AGORA2 Klebsiella pneumoniae subsp pneumoniae KPNIH19: Valine, leucine, and isoleucine metabolism
Organism: Klebsiella pneumoniae subsp pneumoniae KPNIH19
37 reactions and 50 genes.
Reactions are grouped by the subsystem they have in other AGORA2 strains.

reaction | equation | compartment | EC | gene rule | PMID
acyl-CoA dehydrogenase (Isobutiryl-CoA) | 2 isobutyryl-CoA(4-) + O2 -> 2 2-Methylprop-2-enoyl-CoA + 2 H2O | cytoplasm | 1.3.8.1 | KPNIH19_RS07165 or KPNIH19_RS14825 | -
L-2-aminohexanedioate:L-cysteine:L-valine ligase (AMP-forming, valine-inverting) | L-2-aminoadipate(1-) + 3 ATP + L-cysteine + H2O + L-valine <-> 3 AMP + delta(L-2-Aminoadipyl)-L-cysteinyl-D-valine + 3 H+ + 3 Diphosphate | cytoplasm | - | WP_002916600.1 | -
(2S)-alpha-Leucine 2,3-aminomutase | L-leucine <-> (3R)-beta-Leucine | cytoplasm | - | KPNIH19_RS15625 or WP_002893882.1 | -
dihydroxy-acid dehydratase (2,3-dihydroxy-3-methylbutanoate) | (R)-2,3-Dihydroxy-3-methylbutanoate -> 3-methyl-2-oxobutanoate + H2O | cytoplasm | 4.2.1.9 | 1128953.3.5277.peg | -
3-methyl-2-oxobutanoate synthase | 3-Carboxy-3-hydroxy-4-methylpentanoate + CoA + H+ <-> 3-methyl-2-oxobutanoate + Acetyl-CoA + H2O | cytoplasm | 2.3.3.13, 4.1.3.12 | 1128953.3.1431.peg or 1128953.3.710.peg | -
Valine Transaminase | 2-Oxoglutarate + L-valine <-> 3-methyl-2-oxobutanoate + L-glutamate | cytoplasm | 2.6.1.42, 2.6.1.6 | 1128953.3.5276_18.peg | -
Valine-pyruvate aminotransferase, reversible | Pyruvate + L-valine <-> 3-methyl-2-oxobutanoate + L-alanine | cytoplasm | 2.6.1.66 | 1128953.3.4572.peg | -
Isoleucine Transaminase | 2-Oxoglutarate + L-isoleucine <-> 3-methyl-2-oxopentanoate + L-glutamate | cytoplasm | 2.6.1.42 | 1128953.3.5276_18.peg | -
2-oxoisovalerate dehydrogenase (acylating; 3-methyl-2-oxopentanoate) | 3-methyl-2-oxopentanoate + CoA + NAD+ -> 2-methylbutanoyl-CoA(4-) + CO2 + NADH | cytoplasm | 1.2.1.25 | - | -
(S)-2-methylbutanoyl-CoA:oxygen 2,3-oxidoreductase | 2 2-methylbutanoyl-CoA(4-) + O2 -> 2 2-methylcrotonoyl-CoA(4-) + 2 H2O | cytoplasm | 1.3.8.1 | KPNIH19_RS14825 or KPNIH19_RS07165 | -
Leucine Transaminase | 2-Oxoglutarate + L-leucine <-> 4-methyl-2-oxopentanoate + L-glutamate | cytoplasm | 2.6.1.42, 2.6.1.6, 2.6.1.67 | 1128953.3.5276_18.peg | -
2-oxoisovalerate dehydrogenase (acylating; 4-methyl-2-oxopentaoate) | 4-methyl-2-oxopentanoate + CoA + NAD+ <-> CO2 + Isovaleryl-CoA + NADH | cytoplasm | 1.2.1.25 | - | -
3-Methylbutanoyl-CoA:(acceptor) 2,3-oxidoreductase | FAD + Isovaleryl-CoA <-> 3-methylbut-2-enoyl-CoA(4-) + FADH2 | cytoplasm | 1.3.8.4 | WP_004152018.1 or KPNIH19_RS25925 or WP_004151338.1 or KPNIH19_RS25935 | -
3 hydroxyisobutyrate dehydrogenase | 3-hydroxy-2-methylpropanoate + NAD+ -> 2-methyl-3-oxopropanoate + H+ + NADH | cytoplasm | 1.1.1.31 | WP_004151610.1 or KPNIH19_RS08445 or WP_071526697.1 or KPNIH19_RS24450 or WP_004151610.1 | -
methylmalonate-semialdehyde dehydrogenase | 2-methyl-3-oxopropanoate + CoA + NAD+ -> CO2 + NADH + Propanoyl-CoA | cytoplasm | 1.2.1.27 | KPNIH19_RS17690 | -
(2R,3S)-3-methylmalate:NAD+ oxidoreductase | D-erythro-3-Methylmalate + NAD+ -> 2-Oxobutanoate + CO2 + NADH | cytoplasm | - | 1128953.3.1432.peg | -
(S)-2-Aceto-2-hydroxybutanoate pyruvate-lyase (carboxylating) | 2-Oxobutanoate + Hydroxy ethyl Thiamin diphosphate <-> (S)-2-Aceto-2-hydroxybutanoate + Thiamine diphosphate | cytoplasm | 2.2.1.6 | 1128953.3.1428_7.peg or 1128953.3.1429_6.peg or 1128953.3.4640_7.peg or 1128953.3.4641_6.peg or 1128953.3.5274_6.peg or 1128953.3.5275_7.peg | -
(S)-2-Aceto-2-hydroxybutanoate isomerase | (S)-2-Aceto-2-hydroxybutanoate <-> (R)-3-Hydroxy-3-methyl-2-oxopentanoate | cytoplasm | 1.1.1.86, 5.4.99.3 | WP_002883178.1 or KPNIH19_RS02325 or WP_002883178.1 or KPNIH19_RS02325 | -
(R)-2,3-Dihydroxy-3-methylpentanoate:NADP+ oxidoreductase | (R)-2,3-Dihydroxy-3-methylpentanoate + NADP+ <-> (R)-3-Hydroxy-3-methyl-2-oxopentanoate + H+ + NADPH | cytoplasm | 1.1.1.86 | WP_002883178.1 or KPNIH19_RS02325 or KPNIH19_RS02325 or WP_002883178.1 | -
ketol-acid reductoisomerase (2-Acetolactate) | (S)-2-Aceto-2-hydroxybutanoate + H+ + NADPH <-> (R)-2,3-Dihydroxy-3-methylpentanoate + NADP+ | cytoplasm | 1.1.1.86 | 1128953.3.5280.peg | -
Dihydroxy-acid dehydratase (2,3-dihydroxy-3-methylpentanoate) | (R)-2,3-Dihydroxy-3-methylpentanoate -> 3-methyl-2-oxopentanoate + H2O | cytoplasm | 4.2.1.9 | 1128953.3.5277.peg | -
pyruvatethiamin diphosphate acetaldehydetransferase | H+ + Pyruvate + Thiamine diphosphate -> CO2 + Hydroxy ethyl Thiamin diphosphate | cytoplasm | 2.2.1.6 | KPNIH19_RS14720 or ((KPNIH19_RS05305 or KPNIH19_RS02355 or KPNIH19_RS20090) and (KPNIH19_RS02350 or KPNIH19_RS20095 or WP_002888536.1 or KPNIH19_RS05310)) or KPNIH19_RS20270 or WP_002915043.1 or KPNIH19_RS14720 | -
2-Acetolactate pyruvate-lyase (carboxylating) | (S)-2-Acetolactate + Thiamine diphosphate <-> Hydroxy ethyl Thiamin diphosphate + Pyruvate | cytoplasm | 2.2.1.6 | 1128953.3.1428_7.peg or 1128953.3.1429_6.peg or 1128953.3.4640_7.peg or 1128953.3.4641_6.peg or 1128953.3.5274_6.peg or 1128953.3.5275_7.peg | -
acetolactate synthase | H+ + 2 Pyruvate -> (S)-2-Acetolactate + CO2 | cytoplasm | 2.2.1.6 | WP_002915043.1 | -
(S)-2-Acetolactate isomerase | (S)-2-Acetolactate <-> 2-Oxo-3-hydroxyisovalerate | cytoplasm | 5.4.99.3, 1.1.1.86 | 1128953.3.5280.peg | -
ketol-acid reductoisomerase (2,3-dihydroxy-3-methylbutanoate) | (R)-2,3-Dihydroxy-3-methylbutanoate + NADP+ <-> 2-Oxo-3-hydroxyisovalerate + H+ + NADPH | cytoplasm | 1.1.1.86 | 1128953.3.5280.peg | -
ketol-acid reductoisomerase (2,3-dihydroxy-3-methylbutanoate) | (R)-2,3-Dihydroxy-3-methylbutanoate + NADP+ <-> (S)-2-Acetolactate + H+ + NADPH | cytoplasm | 1.1.1.86 | 1128953.3.5280.peg | -
Lipoamide synthase | S-Acetyldihydrolipoamide + Thiamine diphosphate -> Hydroxy ethyl Thiamin diphosphate + lipoamide | cytoplasm | 1.2.4.1 | KPNIH19_RS20270 | -
3-isopropylmalate dehydrogenase (EC 1.1.1.85) | 3-Carboxy-2-hydroxy-4-methylpentanoate + NAD+ <-> 3-Carboxy-4-methyl-2-oxopentanoate + H+ + NADH | cytoplasm | 1.1.1.85 | 1128953.3.1432.peg | -
2-Oxo-4-methyl-3-carboxypentanoate decarboxylation | 3-Carboxy-4-methyl-2-oxopentanoate + H+ -> 4-methyl-2-oxopentanoate + CO2 | cytoplasm | 1.1.1.85 | - | -
3-isopropylmalate dehydratase | 3-Carboxy-2-hydroxy-4-methylpentanoate <-> 2-Isopropylmaleate + H2O | cytoplasm | 4.2.1.33 | 1128953.3.1433_15.peg or 1128953.3.1434_16.peg | -
2-isopropylmalate hydratase | 2-Isopropylmaleate + H2O <-> 3-Carboxy-3-hydroxy-4-methylpentanoate | cytoplasm | 4.2.1.33 | 1128953.3.1433_15.peg or 1128953.3.1434_16.peg | -
2-Methylacetyl-CoA thiolase | 2-methylacetoacetyl-CoA(4-) + CoA -> Acetyl-CoA + Propanoyl-CoA | cytoplasm | 2.3.1.16 | KPNIH19_RS09005 or KPNIH19_RS08450 or WP_004151639.1 or KPNIH19_RS18320 or KPNIH19_RS14800 or KPNIH19_RS24455 | -
(2R,3S)-2-methylmalyl-CoA hydro-lyase (2-methylfumaryl-CoA-forming) | L-erythro-3-Methylmalyl-CoA <-> H2O + H+ + Mesaconyl-CoA | cytoplasm | - | KPNIH19_RS08445 | -
methylmalonate-semialdehyde dehydrogenase (propanol) | CoA + NAD+ + Propanal -> H+ + NADH + Propanoyl-CoA | cytoplasm | 1.2.1.27 | KPNIH19_RS09165 | -
methylmalonate-semialdehyde dehydrogenase (malonic semialdehyde) | CoA + 3-oxopropanoate + NAD+ -> Acetyl-CoA + CO2 + NADH | cytoplasm | 1.2.1.27 | KPNIH19_RS17690 | -
3-oxoacid CoA-transferase (Succinyl-CoA: acetoacetate) | Acetoacetate + Succinyl-CoA -> Acetoacetyl-CoA + Succinate | cytoplasm | 2.8.3.5 | KPNIH19_RS24460 or KPNIH19_RS24465 | -

Genes: WP_002883178.1, KPNIH19_RS02325, 1128953.3.1431.peg, 1128953.3.710.peg, 1128953.3.1428_7.peg, 1128953.3.1429_6.peg, 1128953.3.4640_7.peg, 1128953.3.4641_6.peg, 1128953.3.5274_6.peg, 1128953.3.5275_7.peg, WP_002915043.1, KPNIH19_RS14720, KPNIH19_RS05305, KPNIH19_RS02355, KPNIH19_RS20090, KPNIH19_RS02350, KPNIH19_RS20095, WP_002888536.1, KPNIH19_RS05310, KPNIH19_RS20270, KPNIH19_RS14825, KPNIH19_RS07165, WP_004152018.1, KPNIH19_RS25925, WP_004151338.1, KPNIH19_RS25935, WP_002916600.1, 1128953.3.5280.peg, KPNIH19_RS15625, WP_002893882.1, 1128953.3.5277.peg, WP_004151610.1, KPNIH19_RS08445, WP_071526697.1, KPNIH19_RS24450, 1128953.3.5276_18.peg, 1128953.3.1432.peg, 1128953.3.1433_15.peg, 1128953.3.1434_16.peg, KPNIH19_RS09005, KPNIH19_RS08450, WP_004151639.1, KPNIH19_RS18320, KPNIH19_RS14800, KPNIH19_RS24455, KPNIH19_RS17690, KPNIH19_RS09165, KPNIH19_RS24460, KPNIH19_RS24465, 1128953.3.4572.peg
——
• [Exercise description] Look in the material above for the line with "Valine-pyruvate aminotransferase, reversible" and the line with "(2R,3S)-3-methylmalate:NAD+ oxidoreductase |", and transcribe exactly those lines and all lines between them, nothing more.

• [Answer to this exercise]
Valine-pyruvate aminotransferase, reversible | Pyruvate + L-valine <-> 3-methyl-2-oxobutanoate + L-alanine | cytoplasm | 2.6.1.66 | 1128953.3.4572.peg | -
Isoleucine Transaminase | 2-Oxoglutarate + L-isoleucine <-> 3-methyl-2-oxopentanoate + L-glutamate | cytoplasm | 2.6.1.42 | 1128953.3.5276_18.peg | -
2-oxoisovalerate dehydrogenase (acylating; 3-methyl-2-oxopentanoate) | 3-methyl-2-oxopentanoate + CoA + NAD+ -> 2-methylbutanoyl-CoA(4-) + CO2 + NADH | cytoplasm | 1.2.1.25 | - | -
(S)-2-methylbutanoyl-CoA:oxygen 2,3-oxidoreductase | 2 2-methylbutanoyl-CoA(4-) + O2 -> 2 2-methylcrotonoyl-CoA(4-) + 2 H2O | cytoplasm | 1.3.8.1 | KPNIH19_RS14825 or KPNIH19_RS07165 | -
Leucine Transaminase | 2-Oxoglutarate + L-leucine <-> 4-methyl-2-oxopentanoate + L-glutamate | cytoplasm | 2.6.1.42, 2.6.1.6, 2.6.1.67 | 1128953.3.5276_18.peg | -
2-oxoisovalerate dehydrogenase (acylating; 4-methyl-2-oxopentaoate) | 4-methyl-2-oxopentanoate + CoA + NAD+ <-> CO2 + Isovaleryl-CoA + NADH | cytoplasm | 1.2.1.25 | - | -
3-Methylbutanoyl-CoA:(acceptor) 2,3-oxidoreductase | FAD + Isovaleryl-CoA <-> 3-methylbut-2-enoyl-CoA(4-) + FADH2 | cytoplasm | 1.3.8.4 | WP_004152018.1 or KPNIH19_RS25925 or WP_004151338.1 or KPNIH19_RS25935 | -
3 hydroxyisobutyrate dehydrogenase | 3-hydroxy-2-methylpropanoate + NAD+ -> 2-methyl-3-oxopropanoate + H+ + NADH | cytoplasm | 1.1.1.31 | WP_004151610.1 or KPNIH19_RS08445 or WP_071526697.1 or KPNIH19_RS24450 or WP_004151610.1 | -
methylmalonate-semialdehyde dehydrogenase | 2-methyl-3-oxopropanoate + CoA + NAD+ -> CO2 + NADH + Propanoyl-CoA | cytoplasm | 1.2.1.27 | KPNIH19_RS17690 | -
(2R,3S)-3-methylmalate:NAD+ oxidoreductase | D-erythro-3-Methylmalate + NAD+ -> 2-Oxobutanoate + CO2 + NADH | cytoplasm | - | 1128953.3.1432.peg | -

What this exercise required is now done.